A la hora del amanecer debo rellenar un informe en el que daré cuenta de cómo ha pasado la noche. Hoy escribiré que ha estado despierto durante más de cuatro horas intentando dormir. Que se ha revuelto inquieto en su cama sin conseguir concilar el sueño. Que se movía hacia un lado y más tarde hacia el otro, como si todo el peso del mundo estuviera presionadole el pecho.

jueves, septiembre 25, 2008

Corredor

El día en que me levanté con una ligera lumbalgia fue el mismo día que descubrí que llevaba más de tres días seguidos durmiendo con la misma mujer. Me sorprendí muchísimo y pensé: “En este momento, si no fuera por la ligera lumbalgia, estaría corriendo desnudo por la carretera. Huyendo”.
Entonces ella me sonrió y me preguntó si había dormido bien. Yo contesté que sí. Me besó e hicimos el amor pero mientras tanto yo no conseguía borrar de mi cabeza la imagen de mí mismo corriendo por la carretera, con el pene flácido moviéndose arriba y abajo, una ensoñación en la que yo pensaba todo el tiempo que lo único importante era mover una pierna y más tarde la otra y a continuación la otra, lejos, lejos, rápido, rápido. No podía dejar de imaginarme corriendo cada vez más veloz, sin dirección ni horizonte, huyendo y refrenando las ganas de gritar con todas mis fuerzas y de desplomarme en ese extraño paisaje después de haber agotado hasta el último soplo de aire de mis pulmones.

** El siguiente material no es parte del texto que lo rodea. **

[Raeber 1989] Raeber, A.J.; Riggio, G.; Waser, P.G. Purification and isolation of choline acetyltransferase from the electric organ of Torpedo marmorata by affinity chromatography (1989), Eur. J. Biochem., 186, 487-492.
[Cozzari 1983] Cozzari, C.; Hartman, B.K. Choline acetyltransferase. Purification procedure and factors affecting chromatographic properties and enzyme stability (1983), J. Biol. Chem., 258, 10013-10019.
[Slemmon 1982] Slemmon, J.R.; Salvaterra, P.M.; Crawford, G.D.; Roberts, E. Purification of choline acetyltransferase from Drosophila melanogaster (1982), J. Biol. Chem., 257, 3847-3852.
[Habert 1992] Habert, E.; Birman, S.; Mallet, J. High-level synthesis and fate of acetylcholine in baculovirus-infected cells: characterization and purification of recombinant rat choline acetyltransferase (1992), J. Neurochem., 58, 1447-1453.
[Errampalli 1991] Errampalli, D.D.; Knowles, C.O. Properties of choline acetyltransferase from the bulb mite Rhizoglyphus echinopus (1991), Exp. Appl. Acarol., 12, 119-128.
[Carbini 1990] Carbini, L.; Rodriguez, G.; Hersh, L.B. Kinetic and inactivation studies of recombinant Drosophila choline acetyltransferase (1990), Brain Res. Bull., 24, 119-124.
[Rylett 1989] Rylett, R.J. Synaptosomal membrane-bound choline acetyltransferase is most sensitive to inhibition by choline mustard (1989), J. Neurochem., 52, 869-875.
[Lutz 1988] Lutz, E.M.; Lloyd, S.J.; Tyrer, N.M. Purification of choline acetyltransferase from the locust Schistocerca gregaria and production of serum antibodies to this enzyme (1988), J. Neurochem., 50, 82-89.
[Peng 1986] Peng, J.H.; McGeer, P.L.; McGeer, E.G. Membrane-bound choline acetyltransferase from human brain: purification and properties (1986), Neurochem. Res., 11, 959-971.
[Rand 1985] Rand, J.B.; Russell, R.L. Properties and partial purification of choline acetyltransferase from the nematode Caenorhabditis elegans (1985), J. Neurochem., 44, 189-200.
[Slemmon 1984] Slemmon, J.R.; Salvaterra, P.M.; Roberts, E. Molecular characterization of choline acetyltransferase from Drosophila melanogaster (1984), Neurochem. Int., 6, 519-525.
[Peng 1981] Peng, J.H.; Ma, K.; Sung, S.C. Purification of chicken brain choline acetyltransferase (1981), Neurochem. Int., 3, 377-383.
[Froissart 1981] Froissart, C.; Massarelli, R. Placental choline acetyltransferase purification and properties (1981), Adv. Behav. Biol., 25, 91-95.
[Ryan 1981] Ryan, R.L.; McClure, W.O. Inhibition by styrylpyridines of purified rat and bovine brain choline acetyltransferase (1981), Neurochem. Res., 6, 163-173.
[Su 1980] Su, Y.Y.T.; Wu, J.Y.; Lam, D.M.K. Purification and some properties of choline acetyltransferase from catfish brain (1980), J. Neurochem., 34, 438-445.
[Dietz 1980] Dietz, G.W.; Salvaterra, P.M. Purification and peptide mapping of rat brain choline acetyltransferase (1980), J. Biol. Chem., 255, 10612-10617.
[Polsky 1976a] Polsky, R.; Shuster, L. Preparation and characterization of two isozymes of choline acetyltransferase from squid head ganglia. I. Purification and properties (1976), Biochim. Biophys. Acta, 445, 25-42.
[Polsky 1976b] Polsky, R.; Shuster, L. Preparation and characterization of two isozymes of choline acetyltransferase from squid head ganglia. II. Self-association, molecular weight determinations, and studies with inactivating antisera (1976), Biochim. Biophys. Acta, 445, 43-66.
[Roskoski 1975] Roskoski, R.; Lim, C.T.; Roskoski, L.M. Human brain and placental choline acetyltransferase: purification and properties (1975), Biochemistry, 14, 5105-5110.
[Ryan 1979] Ryan, R.L.; McClure, W.O. Purification of choline acetyltransferase from rat and cow brain (1979), Biochemistry, 18, 5357-5365.
[Hersh L.B.; Peet 1977] Hersh L.B.; Peet, M. Re-evaluation of the kinetic mechanism of the choline acetyltransferase reaction (1977), J. Biol. Chem., 252, 4796-4802.
[Hersh 1978] Hersh, L.B.; Peet, M. Effect of salts on the physical and kinetic properties of human placental choline acetyltransferase (1978), J. Neurochem., 30, 1087-1093.
[Malthe-Sorensson 1978] Malthe-Sorensson, D.; Lea, T.; Fonnum, F.; Eskeland, T. Molecular characterization of choline acetyltransferase from bovine brain caudate nucleus and some immunological properties of the highly purified enzyme (1978), J. Neurochem., 30, 35-46.
[Rowell 1976] Rowell, P.P.; Chiou, C.Y. Inhibition of choline acetyltransferase by tertiary alkylaminoethyl esters (1976), Biochem. Pharmacol., 25, 1093-1099.
[Malthe-Sorenssen 1976] Malthe-Sorenssen, D. Molecular properties of choline acetyltransferase from different species investigated by isoelectric focusing and ion exchange adsorption (1976), J. Neurochem., 26, 861-865.
[Chao 1974] Chao, L.P.; Wolfgram, F. Activation, inhibition and aggregation of choline acetyltransferase (EC 2-3-1-6) (1974), J. Neurochem., 23, 697-701.
[Emson 1974] Emson, P.C.; Malthe-Soerenssen, D.; Fonnum, F. Purification and properties of choline acetyltransferase from the nervous system of different invertebrates (1974), J. Neurochem., 22, 1089-1098.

El sexo fue fantástico pero los pulmones me molestan un poco.

lunes, septiembre 22, 2008

Liturgia

Parece que, para subir la escalera, esté siguiendo las instrucciones escritas por Cortázar años atrás. De tan minuciosos pasos como da. Cuando termina de hacerlo, consagra una hostia ante la mirada de los fieles, parte del acompañamiento a un pobre viejito muerto y vestido de domingo, maquillado como un presentador de televisión. El cura, con su sotana y su casulla, con sus latines y su mirada apacible encima del estrado, ofrece algún tipo de consuelo a todos los que lloran en aquella iglesia, desconsolados no por ir a echar de menos al viejito, que además de viejito estaba enfermo y que se fue sin hacer ruido y sin sufrimiento, sino por ellos mismos. Por contemplar el cadáver que todos seremos, encofrado entre seda y terciopelo, con maquillaje bajo las bolsas negras de los ojos y bacterias bajo la piel.

El detalle con el que ejecuta el cura todos los movimientos, aprendidos tantos años atrás, pretende dotarlos de un significado profundo, como si la ejecución lenta y correcta de cada gesto tuviera una importancia esencial. Qué representación, qué dominio de la entrada y de la salida del mundo que tienen los curas católicos, qué fuerza tiene el ritual y las lágrimas y el incienso. En ese momento, dejo de ser un adulto que desprecia la carga de culpa que tiene nacer en esta religión y me convierto en alguien que solo observa con atención. Y la verdad es que el efecto está muy conseguido. Durante dos mil años, el ritual se ha ido decantando, depurándose de lo accesorio. La escenografía y la puesta en escena son impresionantes. Largas ventanas cubiertas de vidrieras permiten que el sol de la mañana bañe la nave de esa iglesia tan antigua, escenario privilegiado del simulacro.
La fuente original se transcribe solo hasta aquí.